#### Source data
────────────────────
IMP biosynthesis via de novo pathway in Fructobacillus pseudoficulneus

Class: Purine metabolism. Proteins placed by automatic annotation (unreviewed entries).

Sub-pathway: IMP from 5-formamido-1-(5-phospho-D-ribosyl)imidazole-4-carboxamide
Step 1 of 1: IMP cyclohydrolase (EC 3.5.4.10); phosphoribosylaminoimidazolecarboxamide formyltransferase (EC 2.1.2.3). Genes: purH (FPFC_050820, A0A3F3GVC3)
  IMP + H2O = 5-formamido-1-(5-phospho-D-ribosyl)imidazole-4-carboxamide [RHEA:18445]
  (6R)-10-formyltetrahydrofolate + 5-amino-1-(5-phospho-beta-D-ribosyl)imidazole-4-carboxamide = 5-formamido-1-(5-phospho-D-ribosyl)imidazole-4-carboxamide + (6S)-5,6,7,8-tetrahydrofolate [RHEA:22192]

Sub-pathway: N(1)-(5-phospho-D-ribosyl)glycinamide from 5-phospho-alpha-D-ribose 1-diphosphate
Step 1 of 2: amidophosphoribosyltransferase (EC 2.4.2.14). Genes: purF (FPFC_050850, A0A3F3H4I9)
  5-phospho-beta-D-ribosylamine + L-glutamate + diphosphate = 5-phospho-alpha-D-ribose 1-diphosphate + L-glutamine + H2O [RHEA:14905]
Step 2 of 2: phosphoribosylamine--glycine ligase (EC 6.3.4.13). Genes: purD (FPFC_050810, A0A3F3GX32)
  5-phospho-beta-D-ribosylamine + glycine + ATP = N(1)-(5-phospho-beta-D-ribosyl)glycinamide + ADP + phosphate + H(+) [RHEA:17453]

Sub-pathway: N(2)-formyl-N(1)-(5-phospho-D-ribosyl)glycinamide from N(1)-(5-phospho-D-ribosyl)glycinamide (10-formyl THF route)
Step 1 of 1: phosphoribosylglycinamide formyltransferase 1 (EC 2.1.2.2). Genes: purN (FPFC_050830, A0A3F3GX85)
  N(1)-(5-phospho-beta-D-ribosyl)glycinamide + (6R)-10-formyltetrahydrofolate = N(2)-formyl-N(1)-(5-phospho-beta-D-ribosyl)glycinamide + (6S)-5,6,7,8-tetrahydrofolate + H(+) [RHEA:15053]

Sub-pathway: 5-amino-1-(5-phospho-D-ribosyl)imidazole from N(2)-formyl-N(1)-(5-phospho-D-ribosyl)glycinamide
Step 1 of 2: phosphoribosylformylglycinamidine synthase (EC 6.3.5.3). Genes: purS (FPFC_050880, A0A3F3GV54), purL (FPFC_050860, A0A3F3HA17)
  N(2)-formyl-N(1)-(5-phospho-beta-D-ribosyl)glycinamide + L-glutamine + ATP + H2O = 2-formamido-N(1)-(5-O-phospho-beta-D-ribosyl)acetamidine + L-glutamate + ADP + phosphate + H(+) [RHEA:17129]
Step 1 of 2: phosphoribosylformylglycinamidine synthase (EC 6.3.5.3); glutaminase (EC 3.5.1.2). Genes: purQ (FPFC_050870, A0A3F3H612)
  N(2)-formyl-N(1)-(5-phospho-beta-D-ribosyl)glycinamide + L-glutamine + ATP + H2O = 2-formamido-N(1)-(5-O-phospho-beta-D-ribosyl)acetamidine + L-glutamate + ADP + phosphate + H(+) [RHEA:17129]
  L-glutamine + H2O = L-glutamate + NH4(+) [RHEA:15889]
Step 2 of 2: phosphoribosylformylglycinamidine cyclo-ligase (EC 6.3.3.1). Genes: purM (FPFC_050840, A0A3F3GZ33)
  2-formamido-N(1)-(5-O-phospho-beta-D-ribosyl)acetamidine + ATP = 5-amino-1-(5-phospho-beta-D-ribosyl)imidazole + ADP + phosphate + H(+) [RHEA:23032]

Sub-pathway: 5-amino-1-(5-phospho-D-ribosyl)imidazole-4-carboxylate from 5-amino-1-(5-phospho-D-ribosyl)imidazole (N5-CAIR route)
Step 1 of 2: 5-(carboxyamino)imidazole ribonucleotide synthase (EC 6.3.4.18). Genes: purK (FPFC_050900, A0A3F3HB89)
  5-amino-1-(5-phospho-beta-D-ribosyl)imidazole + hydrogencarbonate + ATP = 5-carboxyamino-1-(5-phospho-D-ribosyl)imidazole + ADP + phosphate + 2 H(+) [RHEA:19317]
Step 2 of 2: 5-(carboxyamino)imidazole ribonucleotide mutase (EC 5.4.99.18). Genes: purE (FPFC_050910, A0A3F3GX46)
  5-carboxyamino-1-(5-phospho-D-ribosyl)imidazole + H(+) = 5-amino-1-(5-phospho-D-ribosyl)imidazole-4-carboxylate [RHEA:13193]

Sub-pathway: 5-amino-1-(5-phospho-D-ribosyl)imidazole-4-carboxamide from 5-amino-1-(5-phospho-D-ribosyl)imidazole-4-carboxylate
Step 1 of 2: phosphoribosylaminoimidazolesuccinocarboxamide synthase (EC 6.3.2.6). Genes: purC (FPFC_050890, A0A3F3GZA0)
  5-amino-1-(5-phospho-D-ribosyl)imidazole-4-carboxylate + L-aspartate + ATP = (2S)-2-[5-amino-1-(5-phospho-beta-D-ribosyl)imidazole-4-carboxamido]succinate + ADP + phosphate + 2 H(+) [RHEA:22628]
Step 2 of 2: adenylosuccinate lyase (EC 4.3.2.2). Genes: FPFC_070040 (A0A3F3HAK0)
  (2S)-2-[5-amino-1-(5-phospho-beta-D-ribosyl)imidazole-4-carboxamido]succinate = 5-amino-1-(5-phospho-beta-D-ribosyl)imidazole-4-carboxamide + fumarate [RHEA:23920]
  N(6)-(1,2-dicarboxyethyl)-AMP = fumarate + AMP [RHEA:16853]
────────────────────
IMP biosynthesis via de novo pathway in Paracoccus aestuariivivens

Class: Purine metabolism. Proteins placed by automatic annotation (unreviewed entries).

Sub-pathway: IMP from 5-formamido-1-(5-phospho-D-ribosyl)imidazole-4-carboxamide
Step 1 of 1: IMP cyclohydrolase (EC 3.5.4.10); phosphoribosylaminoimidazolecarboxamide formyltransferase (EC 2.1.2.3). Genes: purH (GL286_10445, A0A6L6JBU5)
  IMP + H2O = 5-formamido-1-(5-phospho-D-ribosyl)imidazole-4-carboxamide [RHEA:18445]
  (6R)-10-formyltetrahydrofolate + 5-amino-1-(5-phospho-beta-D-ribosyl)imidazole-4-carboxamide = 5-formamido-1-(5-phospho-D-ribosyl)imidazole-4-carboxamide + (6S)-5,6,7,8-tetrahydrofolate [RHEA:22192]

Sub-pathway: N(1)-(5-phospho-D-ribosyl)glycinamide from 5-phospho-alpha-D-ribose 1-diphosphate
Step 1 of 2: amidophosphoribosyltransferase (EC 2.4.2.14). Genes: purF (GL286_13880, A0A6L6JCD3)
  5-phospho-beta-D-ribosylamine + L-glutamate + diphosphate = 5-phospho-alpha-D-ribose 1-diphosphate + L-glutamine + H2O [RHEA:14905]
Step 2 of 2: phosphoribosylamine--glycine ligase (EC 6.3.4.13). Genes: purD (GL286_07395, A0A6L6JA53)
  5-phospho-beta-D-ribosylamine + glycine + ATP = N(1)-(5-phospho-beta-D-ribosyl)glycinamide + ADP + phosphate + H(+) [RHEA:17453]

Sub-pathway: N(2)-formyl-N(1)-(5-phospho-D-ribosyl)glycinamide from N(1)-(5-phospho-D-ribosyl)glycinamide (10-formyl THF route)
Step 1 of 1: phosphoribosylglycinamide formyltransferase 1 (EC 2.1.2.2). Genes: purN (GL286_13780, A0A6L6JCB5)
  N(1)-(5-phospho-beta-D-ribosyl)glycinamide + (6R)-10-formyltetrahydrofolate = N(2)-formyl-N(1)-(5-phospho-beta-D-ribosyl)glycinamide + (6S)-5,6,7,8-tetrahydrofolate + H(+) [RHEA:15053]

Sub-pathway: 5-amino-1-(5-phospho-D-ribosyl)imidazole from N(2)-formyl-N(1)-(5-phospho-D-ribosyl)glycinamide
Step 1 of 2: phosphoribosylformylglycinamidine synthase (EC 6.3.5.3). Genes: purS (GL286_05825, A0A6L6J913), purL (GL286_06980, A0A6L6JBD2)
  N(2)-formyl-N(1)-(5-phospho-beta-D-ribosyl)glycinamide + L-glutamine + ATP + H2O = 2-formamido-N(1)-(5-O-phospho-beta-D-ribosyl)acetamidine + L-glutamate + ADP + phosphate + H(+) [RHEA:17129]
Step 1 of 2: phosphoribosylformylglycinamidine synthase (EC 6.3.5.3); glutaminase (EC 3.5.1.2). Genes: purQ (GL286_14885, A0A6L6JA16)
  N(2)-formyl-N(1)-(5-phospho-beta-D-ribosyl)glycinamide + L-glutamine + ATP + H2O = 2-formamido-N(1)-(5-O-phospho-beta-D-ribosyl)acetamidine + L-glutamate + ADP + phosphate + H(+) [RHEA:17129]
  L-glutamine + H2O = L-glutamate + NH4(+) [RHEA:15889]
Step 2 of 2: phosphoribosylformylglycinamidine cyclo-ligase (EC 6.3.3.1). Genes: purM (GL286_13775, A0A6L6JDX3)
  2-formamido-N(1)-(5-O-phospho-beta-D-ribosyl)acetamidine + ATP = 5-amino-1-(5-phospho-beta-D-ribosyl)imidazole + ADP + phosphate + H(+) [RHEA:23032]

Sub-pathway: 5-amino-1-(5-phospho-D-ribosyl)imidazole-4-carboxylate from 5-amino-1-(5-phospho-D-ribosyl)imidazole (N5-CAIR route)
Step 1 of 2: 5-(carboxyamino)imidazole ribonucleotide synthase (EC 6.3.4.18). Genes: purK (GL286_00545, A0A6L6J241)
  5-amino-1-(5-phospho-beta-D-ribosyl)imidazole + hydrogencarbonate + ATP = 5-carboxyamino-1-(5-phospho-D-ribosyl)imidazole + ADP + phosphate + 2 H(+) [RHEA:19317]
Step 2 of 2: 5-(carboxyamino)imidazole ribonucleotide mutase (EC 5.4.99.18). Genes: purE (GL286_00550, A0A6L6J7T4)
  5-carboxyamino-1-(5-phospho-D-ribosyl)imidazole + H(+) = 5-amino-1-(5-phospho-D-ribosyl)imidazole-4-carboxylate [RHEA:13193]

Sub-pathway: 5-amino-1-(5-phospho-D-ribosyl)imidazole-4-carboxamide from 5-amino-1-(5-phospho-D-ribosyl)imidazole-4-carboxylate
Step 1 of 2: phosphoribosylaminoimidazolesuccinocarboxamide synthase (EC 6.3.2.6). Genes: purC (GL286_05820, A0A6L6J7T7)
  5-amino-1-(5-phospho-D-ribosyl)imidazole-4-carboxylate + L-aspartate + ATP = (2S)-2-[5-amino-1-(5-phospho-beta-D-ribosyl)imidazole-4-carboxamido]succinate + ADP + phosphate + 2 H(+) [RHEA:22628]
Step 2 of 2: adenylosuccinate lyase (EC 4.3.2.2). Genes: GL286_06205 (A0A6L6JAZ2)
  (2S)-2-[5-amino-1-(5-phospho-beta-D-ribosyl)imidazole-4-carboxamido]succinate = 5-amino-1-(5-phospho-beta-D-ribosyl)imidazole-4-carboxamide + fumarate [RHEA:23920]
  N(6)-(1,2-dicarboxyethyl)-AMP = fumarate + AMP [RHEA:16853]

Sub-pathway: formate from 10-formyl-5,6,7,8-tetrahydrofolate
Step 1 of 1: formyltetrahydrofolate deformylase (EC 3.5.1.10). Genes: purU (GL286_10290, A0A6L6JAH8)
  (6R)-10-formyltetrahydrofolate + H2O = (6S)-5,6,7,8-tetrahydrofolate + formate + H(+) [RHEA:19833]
────────────────────
#### What is required
Within the listing above, the lines holding "purF" should be counted. Give only the number.

#### Finished exercise
2